A recent Wall Street Journal investigation has highlighted this problem of how to choose a bona fide opportunity amongst the numerous scam traps waiting for its next victim. The investigation found that nearly 20% of 1,450 projects were obvious frauds and increased scrutiny from the SEC has dampened entrepreneurial enthusiasm.

This requires that projects need to be far more innovative, particularly in the light of recent advertising bans by Facebook, Twitter, Google, and Bing. Startup fundraising was largely superseded by ICOs as an effective way of raising funds, but now ICOs are looking far less secure among the confusing mix of promoters, scammers, spammers, and regulators.

“Scams and pump-and-dump schemes have turned off many potential investors. Meanwhile, a sustained drop in the prices of major cryptocurrencies like Bitcoin and Ether has left crypto investors with less capital to risk on new tokens. Making matters worse,” writes Wired.

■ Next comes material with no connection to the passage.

(25R)-3alpha,7alpha-dihydroxy-5beta-cholestan-26-oyl-CoA(4-) (Homo sapiens): relations recorded in HumanCyc
The pairs below are inferred automatically from reactions and complexes. Any citations are for those, not for the pair itself.

(25R)-3alpha,7alpha-dihydroxy-5beta-cholestan-26-oyl-CoA(4-) is produced from (25R)-3alpha,7alpha-dihydroxy-5beta-cholestan-26-oate; (25S)-3alpha,7alpha-Dihydroxy-5beta-cholestanoyl-CoA; coenzyme A(4-).
(25R)-3alpha,7alpha-dihydroxy-5beta-cholestan-26-oyl-CoA(4-) is used to produce (25S)-3alpha,7alpha-Dihydroxy-5beta-cholestanoyl-CoA.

The market is becoming expensive as it becomes primed for growth hackers, PR agencies, telegram managers and bounty hunters. Jonas Karlberg, CEO of AmaZix, a Denmark-based firm that manages Telegram communities, explains that bounty programs give products a voice and are also time-friendly, but they have a downside. He warns that numerous mindless social media shares create little value for the project. “These bounty hunters are only doing this to get their hands on some quick reward,” he says.

A Google company spokesman has said that its ban is not operational yet. Until it does, writes Wired, crypto companies will take advantage of the lag. Searches for terms like “buy ico”, “token sale” and “invest crypto” will turn up numerous ads for cryptocurrency projects, white papers, and ICOs.

Sally’s 34-page guide may be even more useful to the uninitiated about to step into this vibrant and complex space; it may possibly help them to avoid a misguided next move and make a productive, financially rewarding decision.